My husband has a problem.
Not everyone knows about it and it's not something I like to talk about, but... the time has come for me to seek support.
Doug is addicted to Snoopy.
There. I said it.
As I type this, I am sitting on the couch with one small stuffed Snoopy and a couple of his siblings (Marbles and Belle, if you're curious). There are at least a few in every room, despite 10 years worth of efforts to stop the insanity. In the time that we have been married, I've only successfully convinced Doug to get rid of a few items. We still have dozens of stuffed animals, blankets, figurines, shirts, and various holiday decorations. But the Bane of my Existence is Handy.
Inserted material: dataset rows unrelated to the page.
Organism: Saccharomyces cerevisiae S288C

Components:
1. PBN1 (Protein PBN1, UniProt P25580)
2. GPI14 (GPI mannosyltransferase 1, UniProt P47088)

EC: 2.4.1
Evidence: biological system reconstruction evidence based on inference from background scientific knowledge used in manual assertion (ECO:0005547)
References: PMID 23135325, PMID 16859984

Complex: Glycosylphosphatidylinositol-mannosyltransferase I complex
Complex Portal accession: CPX-1270
Also called: GPI-MT I complex

Mannosyltransferase complex responsible for the transfer of the first alpha-1,4-mannose to the glycosylphosphatidylinositol (GPI) during GPI precursor assembly. GPI is a complex glycolipid with a core structure, phosphoethanolamine-6-mannose-alpha1,2-mannose-alpha1,6-mannose-alpha1,4-glucosamine-alpha1,6-inositol-phospholipid that functions as a membrane anchor for many cell surface proteins.

Gene Ontology: endoplasmic reticulum membrane (GO:0005789); glycosylphosphatidylinositol-mannosyltransferase I complex (GO:1990529); mannosyltransferase activity (GO:0000030); fungal-type cell wall organization (GO:0031505)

Handy is a small, hand-sized, Snoopy that Doug has had for many years. Handy has his own vacation clothes, Halloween costume, and Christmas sweater. This dog accompanies Doug on trips, both business and pleasure. He has had his photo taken at Stonehenge. I haven't been to Stonehenge, but this stupid little dog has. He even made his way into our wedding photos. Don't get me started on that one.
Well, it's time for me to draw the line. On Saturday, Doug left the house to run errands. When he returned home, I could tell by the look on his face that something was up. And then I saw this...
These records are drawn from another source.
Organism: Homo sapiens

Regulation collected from pathway and interaction resources:
ISL1 (Insulin gene enhancer protein ISL-1) induces transcription of [this gene product] [ExTRI, NTNU.Curated; PMID 22595886]

Intercellular roles and location: extracellular, intracellular, receptor, transmembrane, transporter

Target: SLC2A10
Identifier: O95528
Protein name: Solute carrier family 2, facilitated glucose transporter member 10
Organism: Clostridium cellulolyticum H10
Source: RegPrecise 3
Regulator type: RNA regulatory element
Size: 3 genes in 1 operons
Method: comparative genomics reconstruction; positions are relative to the first gene's start codon

Regulated operons:
- infC-rpmI-rplT. Element: AAAACAAGAAGAAGT... at -220 (score 41.7). Genes: infC (Ccel_1311): Translation initiation factor 3; rpmI (Ccel_1312): LSU ribosomal protein L35p; rplT (Ccel_1313): LSU ribosomal protein L20p.

Regulon: L20_leader regulon
Biological process: Ribosome biogenesis
Regulator family: RF00558
Regulog: L20_leader - Clostridiaceae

|You can't tell from this photo, but Doug's wearing a Snoopy shirt.|
I tried to seek help from Doug's brother, Keith. Unfortunately, he wasn't even willing to discuss the issue. Keith says he's been trying to talk to Doug about his problem for years and there's nothing more he can do.
Doug's parents won't be much help because his mother, Irene, is even further down this rabbit hole than he is. For every one Snoopy item in our house, there are two in hers.
And so, friends, I turn to you for support.
What's a girl to do when her husband buys underpants for his stuffed dog?!?